San Francisco, CA (PRWEB) March 2, 2009
Everyone relying on Regulation D for exemption from Federal registration of a security offering must re-file by March 16, 2009, and now everything is in the public record, including why an issuer qualifies.
These filings must be made electronically using EDGAR. (Paper filings can still be used if the deal is about ready to wind up and the issuer will not need the exemption for very long after the deadline). Significantly, Regulation D exemptions require new disclosures, now available to the public through the EDGAR system.
These disclosures include the specific exclusion from Federal registration from the Investment Act of 1940 upon which the filing is based. For many, this exclusion is section 3(c)(7), but for others it is not, and many issuers are uncertain what to say, as this is the first time the SEC has basically asked the issuer to justify the use of Regulation D exemption from Federal registration.
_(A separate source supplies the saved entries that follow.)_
Disease: Pulmonary Artery Stenosis
Species: Homo sapiens
Database: Rat Genome Database disease ontology annotations
Description: Narrowing of the PULMONARY ARTERIES.
Identifier: DOID:9007366
Synonyms: Pulmonary Artery Stenoses
Parent terms: is a Arterial Occlusive Diseases
Evidence codes: IAGP association of genotype and phenotype

Genes annotated directly (14):
- RHOB (ras homolog family member B): IAGP from ClinVar PMID:25741868
- PPP1CB (protein phosphatase 1 catalytic subunit beta): IAGP from ClinVar PMID:25741868
- LTBP4 (latent transforming growth factor beta binding protein 4): IAGP from ClinVar PMID:19836010; IAGP from ClinVar PMID:25741868
- SOS1 (SOS Ras/Rac guanine nucleotide exchange factor 1): IAGP from ClinVar PMID:17143282; IAGP from ClinVar PMID:25741868
- SLC2A10 (solute carrier family 2 member 10): IAGP from ClinVar PMID:16550171; IAGP from ClinVar PMID:17935213; IAGP from ClinVar PMID:18774132
- CARS2 (cysteinyl-tRNA synthetase 2, mitochondrial): IAGP from ClinVar PMID:25741868
- CHD7 (chromodomain helicase DNA binding protein 7): IAGP from ClinVar; IAGP from ClinVar PMID:17253929; IAGP from ClinVar PMID:25741868
- LZTR1 (leucine zipper like post translational regulator 1): IAGP from ClinVar PMID:25741868
- FRYL (FRY like transcription coactivator): IAGP from ClinVar PMID:25741868
- BCKDK (branched chain keto acid dehydrogenase kinase): IAGP from ClinVar PMID:25741868
- MYT1L (myelin transcription factor 1 like): IAGP from ClinVar PMID:25741868
- HECW2 (HECT, C2 and WW domain containing E3 ubiquitin protein ligase 2): IAGP from ClinVar
- MSTO1 (misato mitochondrial distribution and morphology regulator 1): IAGP from ClinVar
- FGFR3 (fibroblast growth factor receptor 3): IAGP from ClinVar PMID:10053006
Organism: Homo sapiens
Source: ChEA3 tissue library, ovary
Content: genes co-expressed with the factor in samples of this tissue

Co-expressed genes (300):
NETO2, GNGT2, PRDM13, ELOVL2, HMGA1, RNF145, RPRML, CATSPERZ, C9orf40, PA2G4, CDK2, LIMA1, RFLNB, FAM241B, SLC25A3, MPRIP, ESX1, LAYN, UBE2J1, CORO1C, FEZ2, KHSRP, COCH, NMT1, CAVIN1,
OXTR, LY6K, ANKRD63, RPL23AP97, GABRA5, NKX2-1, WDR5, HSPB2, RHOBTB3, CTPS1, PXN, SNRPB, ACTN1, TMEM109, FHL2, RAB9B, UNG, TMEM185B, AMOTL2, LA16C-349E11.1, SLC52A2, HMGB3P13, CDC20, TUBA1C, MED22,
EMC8, BARHL2, SMIM13, MCIDAS, SAE1, BUB1, MRPS2, SSTR5, DCUN1D5, UHRF1, PKMYT1, UCHL1, FABP5P7, PWP1, RP11-215A19.2, PHF19, PLK1, RBM17, PRC1, SMARCD1, SSRP1, SMPD4, TPD52L2, NLRP10, NPW,
RPL36AP15, PTBP1, CKAP4, KIF2C, CCNB1, CHTF8, SOX1, TK1, ANKRD13A, CTC-455F18.3, LRRC59, RCC1, RPL41P2, TRIM58, BAIAP2L2, SRSF9, TNFRSF12A, AC108463.2, PSME3, DENR, NAE1, CAVIN3, HNRNPM, PSMD3, PPME1,
RAN, CS, RP11-34P1.2, TEAD4, NUDC, NEFH, TMEM177, SACK1G, PRR11, KCTD5, FDX1P1, PIP4P1, PSMA2P3, PTPN1, GS1-184P14.2, FAM168B, EEF1A1, RALY, NUP93, SEMA3D, NFKBIL1, AGPAT2, RPA1, CCN1, RUSC2,
MKRN2, PLEKHG4, AP000936.1, COX6A1P2, GPR176, NKX2-8, MAEA, RAP1GAP2, CDCA8, PRPS1, CDC37, PROSER2, TEX261, IGFBPL1, CATSPER1, KCTD10, TMEM203, YWHAH, TUBG1, SYNCRIP, SNF8, GAPDH, HMGN2P6, GJC1, CRY1,
YWHAB, SFTA3, CAMK2N2, RRP7A, KNSTRN, AURKA, GEMIN4, PRMT5, PRDM4, HNRNPF, JPT1, COTL1, OR2T8, PPIAP9, BRF2, OVCA2, TYMS, TNFSF9, BAG2, ENTR1, UTP18, UBE2C, ZNF602P, UBE2G1, MANEAL,
AC091654.7, DUXAP6, FOXM1, FUBP3, RHEBL1, SNAPC2, GPRIN1, EMC6, FOXD1, CDK4, NCAPG2, ZNF714, MRPL38, SERPINB7, HSPA9P1, ASXL1, MED19, SGTA, CHMP1A, TCP11, RP11-82H13.2, PSPC1P2, CCDC86, RFC5, DHFR,
MGAT2, RPL27, VN1R82P, IL18, GTF3C4, TUBB, C8orf58, KPNA2, ZWINT, RNPS1, CHRAC1, SPINDOC, FXR2, RRS1, TCF24, NLE1, BEX1, MRGBP, SHCBP1, MAP7D1, MAF1, SUPT4H1, PAFAH1B1, EXT1, NT5C3B,
GFER, RP11-641D5.1, VSTM1, RACGAP1, VAT1, KPNB1, PPIAP3, SMG8, NAP1L1, TNFRSF6B, EZH2, MRTO4, GINS3, GTSE1, SLC7A6, RPS2, CTD-2073O6.1, MYO1C, TUBB4B, CCNA2, NRGN, NT5C, EIF3J, PSG9, PLD6,
CTD-2054N24.1, RP4-800M22.1, GALC, SLX9, OTOP2, ABL1, SNAPC1, GTF2F1, BTF3, CENPH, H2AZ1, YDJC, NAP1L1P3, HCFC1R1, RPL7AP10, HOXD13, ADISSP, DBF4, TCOF1, TIMM22, TPX2, DCTD, CRTAP, ZYX, PRPF8,
CCT7, PRPF19, FZD9, UBE2S, RP11-345J13.1, MEN1, UBE2Z, CLIC4, MRPS9, ADARB1, PNP, RP11-761N21.2, PIGW, MYEOV, PPIF, FAM187A, DUXAP4, ANKRD20A10P, SNRPFP1, HNRNPAB, MARVELD1, DUSP3, RP11-408P14.1, NUDT21, CDC6

Transcription factor: NKX3-2 (NK3 homeobox 2)
# PMC7232545 F1

Organism: Homo sapiens
Source: Enrichr library PFOCR Pathways 2023
Set type: genes read from a pathway figure of a published paper
Resource: https://pfocr.wikipathways.org/

Genes (31):
MMP9 FAS CASP3 CDK6 GSK3B BECN1 EGF ATG12 STAT3 CASP8 BID BAD CASP7 JAK2 MTOR LEF1 EGFR PTEN BAX PCNA ATG5 CASP6 CDK4 CASP9 XIAP
HMGB1 LRP6 CDK2 LRP5 MMP2 TRAF2

Study: PMC7232545
Organism: Mus musculus
Source: TFLink, small-scale evidence

Targets (10):
- Abcb1a (ATP-binding cassette, sub-family B member 1A): chromatin immunoprecipitation assay, inferred by curator [GTRD, TRRUST]; PMID 18242748, 29087512, 27924024, 18773899
- Abcb4 (ATP-binding cassette, sub-family B member 4): chromatin immunoprecipitation assay, inferred by curator [GTRD, TRRUST]; PMID 18242748, 29087512, 27924024
- Arnt (aryl hydrocarbon receptor nuclear translocator): inferred by curator [TRRUST]; PMID 29087512, 23567972
- Bmp4 (bone morphogenetic protein 4): inferred by curator [TRRUST]; PMID 29087512, 24794868
- Cyp7a1 (cytochrome P450, family 7, subfamily a, polypeptide 1): inferred by curator [TRRUST]; PMID 24421394, 29087512
- Eomes (eomesodermin): inferred by curator [TRRUST]; PMID 29087512, 24663216
- Fgf21 (fibroblast growth factor 21): inferred by curator [TRRUST]; PMID 29087512, 23283977, 20851878
- Id2 (inhibitor of DNA binding 2): inferred by curator [TRRUST]; PMID 29087512, 24663216
- Per2 (period circadian clock 2): inferred by curator [TRRUST]; PMID 17182630, 29087512
- Ptgs2 (prostaglandin-endoperoxide synthase 2): inferred by curator [TRRUST]; PMID 24994935, 12743120, 29087512

Transcription factor: Nfil3 (nuclear factor, interleukin 3, regulated)
Tetrahexosylceramide (d18:1/25:0)
Homo sapiens, Harmonizome dataset HMDB Metabolites of Enzymes

Link: http://www.hmdb.ca/metabolites/HMDB04968
Set type: metabolite
Association: protein-metabolite associations by manual literature curation
Measurement: association by literature curation

Genes (57):
- ASAH2B (N-acylsphingosine amidohydrolase 2B)
- PIGL (phosphatidylinositol glycan anchor biosynthesis class L)
- PLEKHA8 (pleckstrin homology domain containing A8)
- SMPD2 (sphingomyelin phosphodiesterase 2)
- PIGU (phosphatidylinositol glycan anchor biosynthesis class U)
- KLRB1 (killer cell lectin like receptor B1)
- GBGT1 (globoside alpha-1,3-N-acetylgalactosaminyltransferase 1 (FORS blood group))
- ASAH2 (N-acylsphingosine amidohydrolase 2)
- PIGO (phosphatidylinositol glycan anchor biosynthesis class O)
- GPAA1 (glycosylphosphatidylinositol anchor attachment 1)
- ACER2 (alkaline ceramidase 2)
- CERT1 (ceramide transporter 1)
- GBA2 (glucosylceramidase beta 2)
- CD1E (CD1e molecule)
- LBP (lipopolysaccharide binding protein)
- ACER1 (alkaline ceramidase 1)
- B3GALT5 (beta-1,3-galactosyltransferase 5)
- PIGB (phosphatidylinositol glycan anchor biosynthesis class B)
- CD1B (CD1b molecule)
- PIGQ (phosphatidylinositol glycan anchor biosynthesis class Q)
- GLTP (glycolipid transfer protein)
- PIGW (phosphatidylinositol glycan anchor biosynthesis class W)
- GBA1 (glucosylceramidase beta 1)
- CD1D (CD1d molecule)
- PIGC (phosphatidylinositol glycan anchor biosynthesis class C)
- CERS1 (ceramide synthase 1)
- ASAH1 (N-acylsphingosine amidohydrolase 1)
- PLEKHA8P1 (pleckstrin homology domain containing A8 pseudogene 1)
- PIGS (phosphatidylinositol glycan anchor biosynthesis class S)
- GM2A (ganglioside GM2 activator)
- PIGZ (phosphatidylinositol glycan anchor biosynthesis class Z (Gwada blood group))
- SMPD1 (sphingomyelin phosphodiesterase 1)
- PIGX (phosphatidylinositol glycan anchor biosynthesis class X)
- ENPP7 (ectonucleotide pyrophosphatase/phosphodiesterase 7)
- CPTP (ceramide-1-phosphate transfer protein)
- PIGF (phosphatidylinositol glycan anchor biosynthesis class F)
- PIGH (phosphatidylinositol glycan anchor biosynthesis class H)
- PIGN (phosphatidylinositol glycan anchor biosynthesis class N)
- CD1A (CD1a molecule)
- GLTPD2 (glycolipid transfer protein domain containing 2)
- CD1C (CD1c molecule)
- GALC (galactosylceramidase)
- PIGT (phosphatidylinositol glycan anchor biosynthesis class T)
- PIGG (phosphatidylinositol glycan anchor biosynthesis class G (EMM blood group))
- PIGY (phosphatidylinositol glycan anchor biosynthesis class Y)
- ABCA7 (ATP binding cassette subfamily A member 7)
- PIGK (phosphatidylinositol glycan anchor biosynthesis class K)
- PIGP (phosphatidylinositol glycan anchor biosynthesis class P)
- CERS5 (ceramide synthase 5)
- NPC2 (NPC intracellular cholesterol transporter 2)
- PIGA (phosphatidylinositol glycan anchor biosynthesis class A)
- SMPD4 (sphingomyelin phosphodiesterase 4)
- PIGV (phosphatidylinositol glycan anchor biosynthesis class V)
- SMPD3 (sphingomyelin phosphodiesterase 3)
- PIGM (phosphatidylinositol glycan anchor biosynthesis class M)
- B3GNT5 (UDP-GlcNAc:betaGal beta-1,3-N-acetylglucosaminyltransferase 5)
- UGCG (UDP-glucose ceramide glucosyltransferase)
microRNA set: regulation of mitotic centrosome separation
Species: Homo sapiens
Database: miEAA, miRPathDB GO Biological process mature

microRNAs (2):
hsa-miR-92a-3p, hsa-miR-6074
condensed chromosome kinetochore (GO:0000777)
Caenorhabditis elegans, WormEnrichr library GO Cellular Component 2018

Set type: genes annotated to a Gene Ontology cellular component

Genes (19):
bub-1 hcp-1 him-10 kbp-1 kbp-2 kbp-3 kbp-4 kbp-5 klp-7 knl-2 knl-3 mdf-2 mel-28 mis-12 ndc-80 npp-15 pch-2 san-1 ska-1
GO term: negative regulation of lipid transport
Species: Gallus gallus
Database: Gene Ontology annotations
Description: Any process that stops, prevents, or reduces the frequency, rate or extent of the directed movement of lipids into, out of or within a cell, or between cells, by means of some agent such as a transporter or pore.
Identifier: GO:0032369
Synonyms: down regulation of lipid transport; down-regulation of lipid transport; downregulation of lipid transport
Parent terms: is a regulation of lipid transport; is a negative regulation of transport; is a negative regulation of lipid localization
Regulates: negatively regulates lipid transport
Child terms with annotated genes: negative regulation of sterol transport (4); negative regulation of intracellular lipid transport (1); negative regulation of fatty acid transport (4); negative regulation of steroid hormone secretion (2)
Aspect: biological process
Evidence codes: IEA electronic annotation

Genes annotated directly (3):
- ITGB3 (integrin subunit beta 3): involved in, IEA
- NR1H3 (nuclear receptor subfamily 1 group H member 3): involved in, IEA
- ITGAV (integrin subunit alpha V): involved in, IEA

Further genes annotated to more specific terms (10):
A0A8V0YJ50, ADIPOQ, THBS1, PCSK9, SHH, EGF, FIS1, KCNK9, CRY2, LOC101750560
lower leg mesenchyme
Mus musculus, Alliance of Genome Resources curated wild-type expression

Identifier: EMAPA:17498
Parent terms: is a hindlimb mesenchyme; part of lower leg
Child terms with annotated genes: tibia-fibula pre-cartilage condensation (20); fibula cartilage condensation (10); tibia cartilage condensation (46); lower leg rest of mesenchyme (114)
Aspect: anatomical structure

Genes expressed here (69):
- Abtb2 (ankyrin repeat and BTB domain containing 2): (TS23, RNA in situ) PMID:21267068
- Adgra3 (adhesion G protein-coupled receptor A3): (TS23, RNA in situ) PMID:21267068
- Angptl1 (angiopoietin-like 1): (TS23, RNA in situ) PMID:21267068
- Angptl2 (angiopoietin-like 2): (TS23, RNA in situ) PMID:21267068
- Arpp21 (cyclic AMP-regulated phosphoprotein, 21): (TS23, RNA in situ) PMID:21267068
- Atosa (atos homolog A): (TS23, RNA in situ) PMID:21267068
- Atp2a1 (ATPase, Ca++ transporting, cardiac muscle, fast twitch 1): (TS23, RNA in situ) PMID:21267068
- Atp6v1b1 (ATPase, H+ transporting, lysosomal V1 subunit B1): (TS23, RNA in situ) PMID:21267068
- Atp8b2 (ATPase, class I, type 8B, member 2): (TS23, RNA in situ) PMID:21267068
- BC061237 (cDNA sequence BC061237): (TS23, RNA in situ) PMID:21267068
- Bnip3 (BCL2/adenovirus E1B interacting protein 3): (TS23, RNA in situ) PMID:21267068
- Btbd3 (BTB domain containing 3): (TS23, RNA in situ) PMID:21267068
- Ca3 (carbonic anhydrase 3): (TS23, RNA in situ) PMID:21267068
- Ccn4 (cellular communication network factor 4): (TS23, RNA in situ) PMID:21267068
- Col2a1 (collagen, type II, alpha 1): (TS20, RNA in situ) PMID:22708793
- Col8a1 (collagen, type VIII, alpha 1): (TS23, RNA in situ) PMID:21267068
- Cped1 (cadherin-like and PC-esterase domain containing 1): (TS23, RNA in situ) PMID:21267068
- Cxxc4 (CXXC finger 4): (TS23, RNA in situ) PMID:21267068
- Cyb561d2 (cytochrome b-561 domain containing 2): (TS23, RNA in situ) PMID:21267068
- Dmp1 (dentin matrix protein 1): (TS22, RNA in situ) PMID:26428891
- Egfr (epidermal growth factor receptor): (TS23, RNA in situ) PMID:21267068
- Eif2s3x (eukaryotic translation initiation factor 2, subunit 3, structural gene X-linked): (TS23, RNA in situ) PMID:21267068
- Fbln2 (fibulin 2): (TS23, RNA in situ) PMID:21267068
- Foxc1 (forkhead box C1): (TS23, RNA in situ) PMID:21267068
- Gja5 (gap junction protein, alpha 5): (TS23, RNA in situ) PMID:21267068
- Gsc (goosecoid homeobox): (TS21, RNA in situ) PMID:9566956; (TS22, RNA in situ) PMID:9566956
- Hoxa10 (homeobox A10): (TS23, RNA in situ) PMID:21267068
- Kank1 (KN motif and ankyrin repeat domains 1): (TS23, RNA in situ) PMID:21267068
- Lepr (leptin receptor): (TS23, RNA in situ) PMID:21267068
- Lrrtm3 (leucine rich repeat transmembrane neuronal 3): (TS23, RNA in situ) PMID:21267068
- Ltbp3 (latent transforming growth factor beta binding protein 3): (TS23, RNA in situ) PMID:21267068
- Matn3 (matrilin 3): (TS23, RNA in situ) PMID:21267068
- Mcu (mitochondrial calcium uniporter): (TS23, RNA in situ) PMID:21267068
- Mink1 (misshapen-like kinase 1 (zebrafish)): (TS20, immunohistochemistry) PMID:31647983
- Mmp9 (matrix metallopeptidase 9): (TS23, RNA in situ) PMID:21267068
- Myod1 (myogenic differentiation 1): (TS20, RNA in situ) PMID:15804569; (TS23, RNA in situ) PMID:21267068
- Ncmap (noncompact myelin associated protein): (TS23, RNA in situ) PMID:21267068
- Nedd9 (neural precursor cell expressed, developmentally down-regulated gene 9): (TS23, RNA in situ) PMID:21267068
- Nefl (neurofilament, light polypeptide): (TS23, RNA in situ) PMID:21267068
- Nell2 (NEL-like 2): (TS23, RNA in situ) PMID:21267068
- Osr1 (odd-skipped related transcription factor 1): (TS23, RNA in situ) PMID:21267068
- Pamr1 (peptidase domain containing associated with muscle regeneration 1): (TS23, RNA in situ) PMID:21267068
- Pdgfc (platelet-derived growth factor, C polypeptide): (TS23, RNA in situ) PMID:21267068
- Pgam2 (phosphoglycerate mutase 2): (TS23, RNA in situ) PMID:21267068
- Pitx1 (paired-like homeodomain transcription factor 1): (TS23, RNA in situ) PMID:21267068
- Podn (podocan): (TS23, RNA in situ) PMID:21267068
- Pole2 (polymerase (DNA directed), epsilon 2 (p59 subunit)): (TS23, RNA in situ) PMID:21267068
- Rasl11b (RAS-like, family 11, member B): (TS23, RNA in situ) PMID:21267068
- Rtn4 (reticulon 4): (TS23, RNA in situ) PMID:21267068
- Runx2 (runt related transcription factor 2): (TS21, RNA in situ) PMID:10213384
- Scx (scleraxis scleraxis bHLH transcription factor): (TS21, RNA in situ) PMID:15804569; (TS20, RNA in situ) PMID:15804569
- Sfrp2 (secreted frizzled-related protein 2): (TS20, RNA in situ) PMID:9739103
- Six1 (sine oculis-related homeobox 1): (TS21, RNA in situ) PMID:15804569; (TS20, RNA in situ) PMID:15804569
- Slc35e3 (solute carrier family 35, member E3): (TS23, RNA in situ) PMID:21267068
- Slc40a1 (solute carrier family 40 (iron-regulated transporter), member 1): (TS23, RNA in situ) PMID:21267068
- Slitrk1 (SLIT and NTRK-like family, member 1): (TS23, RNA in situ) PMID:21267068
- Smagp (small cell adhesion glycoprotein): (TS23, RNA in situ) PMID:21267068
- Smoc1 (SPARC related modular calcium binding 1): (TS23, RNA in situ) PMID:21267068
- Sox9 (SRY (sex determining region Y)-box 9): (TS20, RNA in situ) PMID:22708793; (TS20, RNA in situ) PMID:24726282
- Spry4 (sprouty RTK signaling antagonist 4): (TS23, RNA in situ) PMID:21267068
- Ssr1 (signal sequence receptor, alpha): (TS23, RNA in situ) PMID:21267068
- Thbd (thrombomodulin): (TS23, RNA in situ) PMID:21267068
- Thbs1 (thrombospondin 1): (TS23, RNA in situ) PMID:21267068
- Tnmd (tenomodulin): (TS23, RNA in situ) PMID:21267068
- Tox (thymocyte selection-associated high mobility group box): (TS23, RNA in situ) PMID:21267068
- Tox3 (TOX high mobility group box family member 3): (TS23, RNA in situ) PMID:21267068
- Vat1l (vesicle amine transport protein 1 like): (TS23, RNA in situ) PMID:21267068
- Vav3 (vav guanine nucleotide exchange factor 3): (TS23, RNA in situ) PMID:21267068
- Zic5 (zinc finger protein of the cerebellum 5): (TS20, RNA in situ) PMID:11044622

Further genes annotated to more specific terms (161):
Maf Rps6kl1 Itga7 Gjd4 Hoxc10 Bhlhe40 Myl4 Lpl Ccz1 Pthlh Nrk Tle1 Fat1 Rbp4 Timp2 Cited1 Chrnb1 Prune2 Obscn Prr32 Klhl40 Mmp2 Cd82 Thbs4 Ralgps2
Tmtc2 Jph4 Vcan Tspan9 Ncam1 Fam181b Ahsg Mef2c Adam8 Myh4 Ppfia4 Pnma8b Lmod3 Ccnd1 Mtcl1 Hoxd11 Phlda1 Ofcc1 Fancc Rtl3 Myom2 Cdkn1c Lpar4 Lrp5 Myh7b
Parm1 Hspb2 Fgfr4 Gfy Ttn Asb4 Riox1 Rbm20 Ufsp1 Hipk3 Itgb1bp2 Mospd1 Tceal3 Zdbf2 Galnt3 Dync1i1 Smpx Uqcrh Spred2 Adamtsl2 Myh3 P3h1 Hs6st1 Tbc1d8 Gas1
Mmp14 Cxcl12 Adam12 Bex2 Csrp3 2310045N14Rik Myf5 Rps27l Tppp3 Hapln1 Pacs2 Acan Mybpc1 Arhgap39 Pofut2 Ppp1r3b Ryr1 Erbb3 Tnnc2 Gpc1 Bmpr1b Runx1 Matn1 Kif1b Ibsp
Traf3ip3 Slc26a7 Art1 Mepe Nedd4l Fgfrl1 Macf1 Mymx Mmp13 Synpo2l Zfp879 Exo1 Spp1 Ccl7 B3galt2 Klhl13 Pdgfa Bmp2 Man1a Timp1 Myl3 Gfra1 Flnc Erbb2 Col1a2
Hspb3 Htra1 Dll1 Fgfr2 Grhl3 Mustn1 Hoxd9 Dcx Col10a1 Mirg Meox2 Musk Cdh1 Adarb2 Ihh Ccnd2 Myl1 Ccnd3 Fam110d Cacnb1 Krtap13-20 Olfml2b Bmp4 Erg Popdc2
Pth1r Ptch1 Fst Trpv4 Gli1 Megf6 Ppm1l Igdcc4 Myo18a Hspg2 Gas2
Hermansky-Pudlak syndrome 6
Rattus norvegicus, Alliance of Genome Resources disease annotations

A Hermansky-Pudlak syndrome that has material basis in homozygous or compound heterozygous mutation in the HPS6 gene on chromosome 10q24.

Identifier: DOID:0060544
Synonyms: HPS6; HPS6-RELATED CONDITION; HPS6-RELATED DISORDERS
Parent terms: is a Hermansky-Pudlak syndrome
Evidence codes: IEA electronic annotation

Associated genes (1):
- Hps6 (HPS6, biogenesis of lysosomal organelles complex 2 subunit 3): implicated via orthology, IEA based on HPS6 (Hsa), Hps6 (Mmu)
# posterior dorsal histoblast nest abdominal 2

Organism: Drosophila melanogaster
Source: FlyBase phenotype annotations (phenotypic class, or the anatomical structure affected)

Bilaterally-paired histoblast nest found in the epidermis of abdominal segment 2. This nest is found in a posterior dorsal position and contains approximately 6 cells.

Genes whose perturbation gives this phenotype (1):
- Egfr (Epidermal growth factor receptor): Egfr<top-CA> PMID:28306127; Egfr<f7> PMID:28306127

Identifier: FBbt:00001811
Parent terms: is a posterior dorsal histoblast nest abdominal; part of larval abdominal segment 2
UBE2C
Homo sapiens, miEAA, NPInter mature

microRNAs (15):
- hsa-miR-103a-2-5p
- hsa-miR-107
- hsa-miR-193b-3p
- hsa-miR-3155a
- hsa-miR-3170
- hsa-miR-3180-3p
- hsa-miR-320a-3p
- hsa-miR-320b
- hsa-miR-320c
- hsa-miR-320d
- hsa-miR-495-3p
- hsa-miR-520a-3p
- hsa-miR-525-3p
- hsa-miR-548t-5p
- hsa-miR-615-3p
Premenopausal breast cancer
Homo sapiens, DisGeNET, all sources

UMLS: C0741682
Class: Neoplastic Process

Score below 0.1, mostly text-mined (51):
TP53, IGF1, ESR1, BRCA1, COMT, CYP19A1, CCND1, CYP1B1, CYP17A1, ERBB2, LEPR, MDM2, VDR, MUC16, NAT2, AMH, BRCA2, CD44, CDX2, NQO1, FGFR2, GSTM1, GSTT1, HSD17B1, IGFBP3,
IL1A, IL1B, IL1RN, IL2, IL2RA, IL3, IL4, IL6, IL6R, IL10, LEP, LHCGR, MET, MMP11, MTHFD1, PGR, ABCB1, SLAMF1, PER3, POC1A, FOXP3, RSF1, CHRAC1, UGT1A1, BCAS3,
ZNF331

New information must also include:
- The date a security interest was first sold to anyone
- The CRD registration numbers of any one even remotely involved in selling or promoting security interests, including finders who are friends or relatives
Reg D compliance requires notice fillings of any amended SEC Form D to several individual states. State notices are always made on paper, so issuers will want to keep a hard copy of their electronic filings to use as attachments.
The SEC Form D information can be found at Electronic Filing and Revision of Form D, Release No. 33-8891.